Biosynthesis of nucleotide sugars - Acidithiobacillus sp. M4-SHS-6
KEGG pathway acms01250
Organism: Acidithiobacillus sp. M4-SHS-6 (Prokaryotes > Bacteria > other Pseudomonadota > Acidithiobacillus)
Only part of this genome's gene assignments is listed here.
Class: Pathway map

[UDP-MurNAc biosynthesis, Fru-6P => UDP-MurNAc (module M00995, complete in this genome)]
1. D-Fructose 6-phosphate => D-Glucosamine 6-phosphate. L-Glutamine + D-Fructose 6-phosphate <=> L-Glutamate + D-Glucosamine 6-phosphate (R00768, EC 2.6.1.16). Catalysed by glutamine---fructose-6-phosphate transaminase (isomerizing): glmS (ACJU26_00215).
2. D-Glucosamine 6-phosphate => alpha-D-Glucosamine 1-phosphate. Reaction R02060. No gene of this genome is placed on this step.
3. alpha-D-Glucosamine 1-phosphate => N-Acetyl-alpha-D-glucosamine 1-phosphate. Acetyl-CoA + alpha-D-Glucosamine 1-phosphate <=> CoA + N-Acetyl-alpha-D-glucosamine 1-phosphate (R05332, EC 2.3.1.157). Catalysed by bifunctional UDP-N-acetylglucosamine pyrophosphorylase / glucosamine-1-phosphate N-acetyltransferase: glmU (ACJU26_00210).
4. N-Acetyl-alpha-D-glucosamine 1-phosphate => UDP-N-acetyl-alpha-D-glucosamine. UTP + N-Acetyl-alpha-D-glucosamine 1-phosphate <=> Diphosphate + UDP-N-acetyl-alpha-D-glucosamine (R00416, EC 2.7.7.23). Catalysed by bifunctional UDP-N-acetylglucosamine pyrophosphorylase / glucosamine-1-phosphate N-acetyltransferase: glmU.
5. UDP-N-acetyl-alpha-D-glucosamine => UDP-N-acetyl-3-(1-carboxyvinyl)-D-glucosamine. Phosphoenolpyruvate + UDP-N-acetyl-alpha-D-glucosamine <=> UDP-N-acetyl-3-(1-carboxyvinyl)-D-glucosamine + Orthophosphate (R00660, EC 2.5.1.7). Catalysed by UDP-N-acetylglucosamine 1-carboxyvinyltransferase: murA (ACJU26_15140).
6. UDP-N-acetyl-3-(1-carboxyvinyl)-D-glucosamine => UDP-N-acetylmuramate. Reaction R03191 or R03192. No gene of this genome is placed on this step.

[UDP-Glc biosynthesis, Glc => UDP-Glc (module M00549, complete in this genome)]
1. alpha-D-Glucose => alpha-D-Glucose 6-phosphate. ATP + alpha-D-Glucose <=> ADP + alpha-D-Glucose 6-phosphate (R01786, EC 2.7.1.2). Catalysed by glucokinase: ACJU26_13575.
2. alpha-D-Glucose 6-phosphate => D-Glucose 1-phosphate. D-Glucose 1-phosphate <=> alpha-D-Glucose 6-phosphate (R00959, EC 5.4.2.2). Catalysed by phosphoglucomutase: ACJU26_04320.
3. D-Glucose 1-phosphate => UDP-glucose. UTP + D-Glucose 1-phosphate <=> Diphosphate + UDP-glucose (R00289, EC 2.7.7.9). Catalysed by UTP--glucose-1-phosphate uridylyltransferase: galU (ACJU26_02085).

[ADP-LDmanHep biosynthesis, sedoheptulose-7P => ADP-LDmanHep (module M00064, partly present)]
1. Sedoheptulose 7-phosphate => D-glycero-beta-D-manno-Heptose 7-phosphate. Reaction R05645. No gene of this genome is placed on this step.
2. D-glycero-beta-D-manno-Heptose 7-phosphate => D-glycero-beta-D-manno-Heptose 1,7-bisphosphate. Reaction R05646. No gene of this genome is placed on this step.
3. D-glycero-beta-D-manno-Heptose 1,7-bisphosphate => D-glycero-beta-D-manno-Heptose 1-phosphate. D-glycero-beta-D-manno-Heptose 1,7-bisphosphate + H2O <=> D-glycero-beta-D-manno-Heptose 1-phosphate + Orthophosphate (R05647, EC 3.1.3.82). Catalysed by D-glycero-D-manno-heptose 1,7-bisphosphate phosphatase: gmhB (ACJU26_12505).
4. D-glycero-beta-D-manno-Heptose 1-phosphate => ADP-D-glycero-beta-D-manno-heptose. ATP + D-glycero-beta-D-manno-Heptose 1-phosphate <=> Diphosphate + ADP-D-glycero-beta-D-manno-heptose (R05644, EC 2.7.7.70). Catalysed by D-glycero-beta-D-manno-heptose 1-phosphate adenylyltransferase: rfaE2 (ACJU26_01065).
5. ADP-D-glycero-beta-D-manno-heptose <=> ADP-L-glycero-beta-D-manno-heptose (R05176, EC 5.1.3.20). Catalysed by ADP-L-glycero-D-manno-heptose 6-epimerase: rfaD (ACJU26_08130).

[Further reactions]
dTDP-glucose => dTDP-4-oxo-6-deoxy-D-glucose. dTDP-glucose <=> dTDP-4-oxo-6-deoxy-D-glucose + H2O (R06513, EC 4.2.1.46). Catalysed by dTDP-glucose 4,6-dehydratase: rfbB (ACJU26_02055).
GDP-mannose => GDP-4-dehydro-6-deoxy-D-mannose. GDP-mannose <=> GDP-4-dehydro-6-deoxy-D-mannose + H2O (R00888, EC 4.2.1.47). Catalysed by GDPmannose 4,6-dehydratase: gmd (ACJU26_06255).
3-Deoxy-D-manno-octulosonate => CMP-3-deoxy-D-manno-octulosonate. CTP + 3-Deoxy-D-manno-octulosonate <=> Diphosphate + CMP-3-deoxy-D-manno-octulosonate (R03351, EC 2.7.7.38). Catalysed by 3-deoxy-manno-octulosonate cytidylyltransferase (CMP-KDO synthetase): kdsB (ACJU26_12685).
dTDP-4-dehydro-beta-L-rhamnose => dTDP-L-rhamnose. dTDP-L-rhamnose + NADP+ <=> dTDP-4-dehydro-beta-L-rhamnose + NADPH + H+ (R02777, EC 1.1.1.133). Catalysed by dTDP-4-dehydrorhamnose reductase: rfbD (ACJU26_02060).
D-glycero-alpha-D-manno-Heptose 1,7-bisphosphate => D-glycero-alpha-D-manno-Heptose 1-phosphate. D-glycero-alpha-D-manno-Heptose 1,7-bisphosphate + H2O <=> D-glycero-alpha-D-manno-Heptose 1-phosphate + Orthophosphate (R09771, EC 3.1.3.83). Catalysed by D-glycero-D-manno-heptose 1,7-bisphosphate phosphatase: gmhB.
UDP-glucose <=> UDP-alpha-D-galactose (R00291, EC 5.1.3.2). Catalysed by UDP-glucose 4-epimerase: galE (ACJU26_03165).
D-Glucose 1-phosphate => ADP-glucose. ATP + D-Glucose 1-phosphate <=> Diphosphate + ADP-glucose (R00948, EC 2.7.7.27). Catalysed by glucose-1-phosphate adenylyltransferase: glgC (ACJU26_13560).
alpha-D-Glucose 6-phosphate <=> D-Fructose 6-phosphate (R13199, EC 5.3.1.9). Catalysed by glucose-6-phosphate isomerase: pgi (ACJU26_01580).

[Modules complete in this genome]
CMP-KDO biosynthesis, ribulose-5P => CMP-KDO (M00063)
UDP-Glc biosynthesis, Glc => UDP-Glc (M00549)
UDP-GlcNAc biosynthesis, prokaryotes, Fru-6P => UDP-GlcNAc (M00909)
UDP-MurNAc biosynthesis, Fru-6P => UDP-MurNAc (M00995)
UDP-Galf biosynthesis, UDP-Glc => UDP-Galf (M01004)
GDP-6-deoxy-Tal biosynthesis, GDP-Man => GDP-6-deoxy-Tal (M01019)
◆ ◆ ◆
Problem to work on:
Check every line above for the word "placed" and copy those that have it.

Finished exercise:
2. D-Glucosamine 6-phosphate => alpha-D-Glucosamine 1-phosphate. Reaction R02060. No gene of this genome is placed on this step.
6. UDP-N-acetyl-3-(1-carboxyvinyl)-D-glucosamine => UDP-N-acetylmuramate. Reaction R03191 or R03192. No gene of this genome is placed on this step.
1. Sedoheptulose 7-phosphate => D-glycero-beta-D-manno-Heptose 7-phosphate. Reaction R05645. No gene of this genome is placed on this step.
2. D-glycero-beta-D-manno-Heptose 7-phosphate => D-glycero-beta-D-manno-Heptose 1,7-bisphosphate. Reaction R05646. No gene of this genome is placed on this step.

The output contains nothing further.